▶ **EXERCISE INSTRUCTIONS**: Where a line in the listing below holds the word "cyclase", count that line; give the total alone.

▶ **INFORMATION GIVEN**:
Model Exported from COBRA Toolbox (emilpaulitz/PCM): oxylipin metabolism
Organism: an organism or community that the file does not name
7 reactions and 7 genes.

1. 13-lipoperoxidase, EC 1.13.11.12
   O2, oxygen [chloroplast] + [FA0101] FA 18:3(9Z,12Z,15Z) [chloroplastMembrane] => [FA0200] FA 18:3;O2 [(9Z,11E,15Z)-(13S)-Hydroperoxyoctadeca-9,11,15-trienoate] [chloroplastMembrane]
   Genes: ATCol_0_1G58900

2. Allene oxide synthase, EC 4.2.1.92
   [FA0200] FA 18:3;O2 [(9Z,11E,15Z)-(13S)-Hydroperoxyoctadeca-9,11,15-trienoate] [chloroplastMembrane] => [FA0200] FA 18:4;O [(9Z)-(13S)-12,13-Epoxyoctadeca-9,11,15-trienoate] [chloroplastMembrane] + H2O, water [chloroplast]
   Genes: ATCol_0_5G40750

3. Allene oxide cyclase, EC 5.3.99.6
   [FA0200] FA 18:4;O [(9Z)-(13S)-12,13-Epoxyoctadeca-9,11,15-trienoate] => [FA0201] FA 18:4;O [(15Z)-12-Oxophyto-10,15-dienoate]  (chloroplastMembrane)
   Genes: ATCol_0_3G33750

4. Allene oxide cyclase, EC 5.3.99.6
   [FA0200] FA 18:4;O [(9Z)-(13S)-12,13-Epoxyoctadeca-9,11,15-trienoate] => [FA0201] FA 18:4;O [(15Z)-12-Oxophyto-10,15-dienoate]  (chloroplastMembrane)
   Genes: ATCol_0_3G33760

5. Allene oxide cyclase, EC 5.3.99.6
   [FA0200] FA 18:4;O [(9Z)-(13S)-12,13-Epoxyoctadeca-9,11,15-trienoate] => [FA0201] FA 18:4;O [(15Z)-12-Oxophyto-10,15-dienoate]  (chloroplastMembrane)
   Genes: ATCol_0_3G33770

6. 13-lipoperoxidase, EC 1.13.11.12
   O2, oxygen [chloroplast] + [FA0101] FA 18:3(9Z,12Z,15Z) [chloroplastMembrane] => [FA0200] FA 18:3;O2 [(9Z,11E,15Z)-(13S)-Hydroperoxyoctadeca-9,11,15-trienoate] [chloroplastMembrane]
   Genes: ATCol_0_1G63520

7. 13-lipoperoxidase, EC 1.13.11.12
   O2, oxygen [chloroplast] + [FA0101] FA 18:3(9Z,12Z,15Z) [chloroplastMembrane] => [FA0200] FA 18:3;O2 [(9Z,11E,15Z)-(13S)-Hydroperoxyoctadeca-9,11,15-trienoate] [chloroplastMembrane]
   Genes: ATCol_0_3G40090

Genes: ATCol_0_5G40750, ATCol_0_3G33750, ATCol_0_3G33760, ATCol_0_3G33770, ATCol_0_1G58900, ATCol_0_1G63520, ATCol_0_3G40090
One subsystem of AGORA 1.03 Bacillus subtilis str. 168, a genome-scale metabolic model of Bacillus subtilis str. 168: 82 reactions and 41 genes.

reaction | equation | compartment | EC | gene rule | PMID
R07384 | CMP + 2 H+ + Plasmenylethanolamine ⇌ 1-Alkenyl-2-acylglycerol + CDP-ethanolamine(1-) | cytosol | - | g.423.peg.116 | -
CDP-glycerol polyglycerophosphate glycerophosphotransferase | N-Acetyl-beta-D-mannosaminyl-1,4-N-acetyl-D- glucosaminyldiphosphoundecaprenol + 45 CDPglycerol ⇌ 45 CMP + 45 H+ + Prenol-45n teichoic acid | cytosol | - | g.423.peg.3290 and (g.423.peg.3736 or g.423.peg.3312) | -
D-alanine-polyphosphoribitol ligase | 45 D-alanine + 45 ATP + Prenol-45n teichoic acid → 45 AMP + 45 H2O + 45 Diphosphate + Prenol-45n teichoic acid-alanine substituted | cytosol | - | g.423.peg.3529 and g.423.peg.3776 and g.423.peg.3930 and g.423.peg.3359 | -
Teichoic acid D-alanine substituted export | Peptidoglycan polymer (n-1 subunits) + Prenol-45n teichoic acid-alanine substituted ⇌ glycerol teichoic acid (n=45), linked, D-ala substituted + Undecaprenyl phosphate | cytosol | - | g.423.peg.3500 and (g.423.peg.3422 or g.423.peg.3968) | -
UDP-N-acetylglucosamine:undecaprenylphosphate N-acetylglucosamine -1-phosphate transferase | UDP-N-acetyl-alpha-D-glucosamine(2-) + Undecaprenyl phosphate → UMP + Undecaprenyl diphospho N-acetyl-glucosamine | cytosol | - | g.423.peg.3552 | -
Minor teichoic acid synthesis (n=30) | H2O + 30 UDP-N-acetyl-D-galactosamine(2-) + 30 UDPglucose ⇌ minor teichoic acid (acetylgalactosamine glucose phosphate, n=30) + 30 UDP + 30 UMP | cytosol | - | g.423.peg.3420 or g.423.peg.3273 | -
teichuronic acid n=45 unlinked GalNAc-GlcA repeated | 45 UDP-N-acetyl-D-galactosamine(2-) + 45 UDP-D-glucuronate ⇌ 45 H+ + teichuronic acid (GlcA + GalNac, 45 repeating unit) + 45 UDP + 45 UMP | cytosol | - | g.423.peg.3609 and g.423.peg.3933 and g.423.peg.3260 and g.423.peg.3129 and g.423.peg.3338 and g.423.peg.3497 | -
phospho-N-acetylmuramoyl-pentapeptide-transferase (gamma-glutamate) | UDP-N-acetylmuramoyl-L-alanyl-gamma-D-glutamyl-L-lysyl-D-alanyl-D-alanine + Undecaprenyl phosphate → Undecaprenyl-diphospho-N-acetylmuramoyl-L-alanyl-gamma-D-glutamyl-L-lysyl-D-alanyl-D-alanine + UMP | cytosol | 2.7.8.13 | g.423.peg.116 | -
UDP-N-acetylglucosamine-N-acetylmuramyl-(pentapeptide)pyrophosphoryl-undecaprenol N-acetylglucosamine transferase | Undecaprenyl-diphospho-N-acetylmuramoyl-L-alanyl-gamma-D-glutamyl-L-lysyl-D-alanyl-D-alanine + UDP-N-acetyl-alpha-D-glucosamine(2-) → H+ + Undecaprenyl-diphospho-N-acetylmuramoyl-(N-acetylglucosamine)-L-alanyl-gamma-D-glutamyl-L-lysyl-D-alanyl-D-alanine + UDP | cytosol | 2.4.1.227 | g.423.peg.306 | -
glutamine synthetase (uaaGgla) | ATP + Ammonium + Undecaprenyl-diphospho-N-acetylmuramoyl-(N-acetylglucosamine)-L-alanyl-gamma-D-glutamyl-L-lysyl-D-alanyl-D-alanine → ADP + H+ + phosphate + Undecaprenyl-diphospho-N-acetylmuramoyl-(N-acetylglucosamine)-L-alanyl-D-isoglutaminyl-L-lysyl-D-alanyl-D-alanine | cytosol | 6.3.1.2, 6.3.5.- | g.423.peg.411 | -
phospho-N-acetylmuramoyl-pentapeptide-transferase (meso-2,6-diaminopimelate) | Undecaprenyl phosphate + UDP-N-acetylmuramoyl-L-alanyl-D-glutamyl-meso-2,6-diaminopimeloyl-D-alanyl-D-alanine → Undecaprenyl-diphospho-N-acetylmuramoyl-L-alanyl-D-glutamyl-meso-2,6-diaminopimeloyl-D-alanyl-D-alanine + UMP | cytosol | 2.7.8.13 | g.423.peg.116 | -
UDP-N-acetylglucosamine-N-acetylmuramyl-(pentapeptide)pyrophosphoryl-undecaprenol N-acetylglucosamine transferase | UDP-N-acetyl-alpha-D-glucosamine(2-) + Undecaprenyl-diphospho-N-acetylmuramoyl-L-alanyl-D-glutamyl-meso-2,6-diaminopimeloyl-D-alanyl-D-alanine → H+ + Undecaprenyl-diphospho-N-acetylmuramoyl-(N-acetylglucosamine)-L-ala-D-glu-meso-2,6-diaminopimeloyl-D-ala-D-ala + UDP | cytosol | 2.4.1.227 | g.423.peg.306 | -
glutamine synthetase (uaagmda) | ATP + Ammonium + Undecaprenyl-diphospho-N-acetylmuramoyl-(N-acetylglucosamine)-L-ala-D-glu-meso-2,6-diaminopimeloyl-D-ala-D-ala → ADP + H+ + phosphate + Undecaprenyl-diphospho-N-acetylmuramoyl-(N-acetylglucosamine)-L-alanyl-D-glutaminyl-meso-2,6-diaminopimeloyl-D-alanyl-D-alanine | cytosol | 6.3.1.2 | g.423.peg.411 | -
Peptidoglycan subunit synthesis | Peptidoglycan polymer (n-1 subunits) + H+ + Undecaprenyl-diphospho-N-acetylmuramoyl-(N-acetylglucosamine)-L-ala-D-glu-meso-2,6-diaminopimeloyl-D-ala-D-ala → Peptidoglycan polymer (n subunits) + CO2 + Undecaprenyl diphosphate | cytosol | - | g.423.peg.2360 or g.423.peg.728 or g.423.peg.1818 | -
undecaprenyl-diphosphatase | H2O + Undecaprenyl diphosphate → H+ + phosphate + Undecaprenyl phosphate | cytosol | - | g.423.peg.2883 | -
Teichoic acid glucose substituted export | Peptidoglycan polymer (n-1 subunits) + Prenol-45n teichoic acid-glucose substituted ⇌ glycerol teichoic acid (n=45), linked, glucose substituted + Undecaprenyl phosphate | cytosol | - | g.423.peg.3500 and (g.423.peg.3968 or g.423.peg.3422) | -
Teichoic acid unsubstituted export | Peptidoglycan polymer (n-1 subunits) + Prenol-45n teichoic acid ⇌ glycerol teichoic acid (n=45), linked, unsubstituted + Undecaprenyl phosphate | cytosol | - | (g.423.peg.3422 or g.423.peg.3968) and g.423.peg.3500 | -
Polyglycerol-phosphate alpha-glucosyltransferase | Prenol-45n teichoic acid + 45 UDPglucose ⇌ 45 H+ + Prenol-45n teichoic acid-glucose substituted + 45 UDP | cytosol | - | g.423.peg.3201 | -
Ethanolamine ammonia-lyase | Ethanolamine → acetaldehyde + Ammonium | cytosol | 4.3.1.7 | g.423.peg.3775 | -
glucosamine-1-phosphate N-acetyltransferase | Acetyl-CoA + D-Glucosamine 1-phosphate → N-Acetyl-D-glucosamine 1-phosphate + CoA + H+ | cytosol | 2.3.1.157, 2.3.1.4 | 224308.1.peg.50 | -
glutamine synthetase (uaaAgld) | ATP + Ammonium + Undecaprenyl-diphospho-N-acetylmuramoyl-(N-acetylglucosamine)-L-alanyl-D-glutamyl-L-lysyl-D-alanyl-D-alanine → ADP + H+ + phosphate + Undecaprenyl-diphospho-N-acetylmuramoyl-(N-acetylglucosamine)-L-alanyl-D-glutaminyl-L-lysyl-D-alanyl-D-alanine | cytosol | 6.3.1.2 | g.423.peg.411 | -
Hexadecanoyl(palmitoyl)-glycerol-3-phosphate O-acyltransferase | Glycerol 3-phosphate + fa6coa,Iso-C16:0 CoA Isohexadecanoyl-CoA ⇌ 1-hexadecanoyl-sn-glycerol 3-phosphate + CoA | cytosol | - | g.423.peg.156 and g.423.peg.1970 | -
isoheptadecanoyl-UDP-glucosyltransferase (monoglucosyl) | 1,2-Diisoheptadecanoyl-sn-glycerol + UDPglucose ⇌ H+ + Monoglucosyl-1,2 diisoheptadecanoylglycerol + UDP | cytosol | - | g.423.peg.982 or g.423.peg.1652 | -
isoheptadecanoyl-UDP-glucosyltransferase (diglucosyl) | Monoglucosyl-1,2 diisoheptadecanoylglycerol + UDPglucose ⇌ Diglucosyl-1,2 diisoheptadecanoylglycerol + H+ + UDP | cytosol | - | g.423.peg.982 or g.423.peg.1652 | -
isoheptadecanoyl-lipoteichoic acid synthesis (n=24), linked, unsubstituted | 24 CDPglycerol + Diglucosyl-1,2 diisoheptadecanoylglycerol ⇌ 24 CMP + 24 H+ + Isoheptadecanoyllipoteichoic acid (n=24), linked, unsubstituted | cytosol | - | g.423.peg.3736 or g.423.peg.3312 | -
Isoheptadecanoyl-lipoteichoic acid synthesis n=24 linked glucose substituted | Isoheptadecanoyllipoteichoic acid (n=24), linked, unsubstituted + 24 UDPglucose ⇌ 24 H+ + Isoheptadecanoyllipoteichoic acid (n=24), linked, glucose substituted + 24 UDP | cytosol | - | g.423.peg.3201 | -
Isoheptadecanoyl-lipoteichoic acid synthesis n=24 unlinked D-alanine substituted | 24 D-alanine + 24 ATP + Isoheptadecanoyllipoteichoic acid (n=24), linked, unsubstituted → 24 AMP + 24 H2O + Isoheptadecanoyllipoteichoic acid (n=24), linked, D-alanine substituted + 24 Diphosphate | cytosol | - | g.423.peg.3776 | -
isoheptadecanoyl-lipoteichoic acid synthesis (n=24), linked, N-acetylglucosamine substituted | Isoheptadecanoyllipoteichoic acid (n=24), linked, unsubstituted + 24 UDP-N-acetyl-alpha-D-glucosamine(2-) ⇌ 24 H+ + Isoheptadecanoyllipoteichoic acid (n=24), linked, N-acetyl-D-glucosamine + 24 UDP | cytosol | - | g.423.peg.3552 | -
isopentadecanoyl-UDP-glucosyltransferase (monoglucosyl) | 1,2-Diisopentadecanoyl-sn-glycerol + UDPglucose ⇌ H+ + Monoglucosyl-1,2 diisopentadecanoylglycerol + UDP | cytosol | - | g.423.peg.1652 or g.423.peg.982 | -
isopentadecanoyl-UDP-glucosyltransferase (diglucosyl) | Monoglucosyl-1,2 diisopentadecanoylglycerol + UDPglucose ⇌ Diglucosyl-1,2 diisopentadecanoylglycerol + H+ + UDP | cytosol | - | g.423.peg.1652 or g.423.peg.982 | -
isopentadecanoyl-lipoteichoic acid synthesis (n=24), linked, unsubstituted | 24 CDPglycerol + Diglucosyl-1,2 diisopentadecanoylglycerol ⇌ 24 CMP + 24 H+ + Isopentadecanoyllipoteichoic acid (n=24), linked, unsubstituted | cytosol | - | g.423.peg.3736 or g.423.peg.3312 | -
Isopentadecanoyl-lipoteichoic acid synthesis n=24 linked glucose substituted | Isopentadecanoyllipoteichoic acid (n=24), linked, unsubstituted + 24 UDPglucose ⇌ 24 H+ + Isopentadecanoyllipoteichoic acid (n=24), linked, glucose substituted + 24 UDP | cytosol | - | g.423.peg.3201 | -
Isopentadecanoyl-lipoteichoic acid synthesis n=24 unlinked D-alanine substituted | 24 D-alanine + 24 ATP + Isopentadecanoyllipoteichoic acid (n=24), linked, unsubstituted → 24 AMP + 24 H2O + Isopentadecanoyllipoteichoic acid (n=24), linked, D-alanine substituted + 24 Diphosphate | cytosol | - | g.423.peg.3776 | -
isopentadecanoyl-lipoteichoic acid synthesis (n=24), linked, N-acetylglucosamine substituted | Isopentadecanoyllipoteichoic acid (n=24), linked, unsubstituted + 24 UDP-N-acetyl-alpha-D-glucosamine(2-) ⇌ 24 H+ + Isopentadecanoyllipoteichoic acid (n=24), linked, N-acetyl-D-glucosamine + 24 UDP | cytosol | - | g.423.peg.3552 | -
isotetradecanoyl-UDP-glucosyltransferase (monoglucosyl) | 1,2-Diisotetradecanoyl-sn-glycerol + UDPglucose ⇌ H+ + Monoglucosyl-1,2 diisotetradecanoylglycerol + UDP | cytosol | - | g.423.peg.1652 or g.423.peg.982 | -
isotetradecanoyl-UDP-glucosyltransferase (diglucosyl) | Monoglucosyl-1,2 diisotetradecanoylglycerol + UDPglucose ⇌ Diglucosyl-1,2 diisotetradecanoylglycerol + H+ + UDP | cytosol | - | g.423.peg.982 or g.423.peg.1652 | -
isotetradecanoyl-lipoteichoic acid synthesis (n=24), linked, unsubstituted | 24 CDPglycerol + Diglucosyl-1,2 diisotetradecanoylglycerol ⇌ 24 CMP + 24 H+ + Isotetradecanoyllipoteichoic acid (n=24), linked, unsubstituted | cytosol | - | g.423.peg.3736 or g.423.peg.3312 | -
Isotetradecanoyl-lipoteichoic acid synthesis n=24 linked glucose substituted | Isotetradecanoyllipoteichoic acid (n=24), linked, unsubstituted + 24 UDPglucose ⇌ 24 H+ + Isotetradecanoyllipoteichoic acid (n=24), linked, glucose substituted + 24 UDP | cytosol | - | g.423.peg.3201 | -
Isotetradecanoyl-lipoteichoic acid synthesis n=24 unlinked D-alanine substituted | 24 D-alanine + 24 ATP + Isotetradecanoyllipoteichoic acid (n=24), linked, unsubstituted → 24 AMP + 24 H2O + Isotetradecanoyllipoteichoic acid (n=24), linked, D-alanine substituted + 24 Diphosphate | cytosol | - | g.423.peg.3776 | -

▶ **ANSWER BELOW**: 3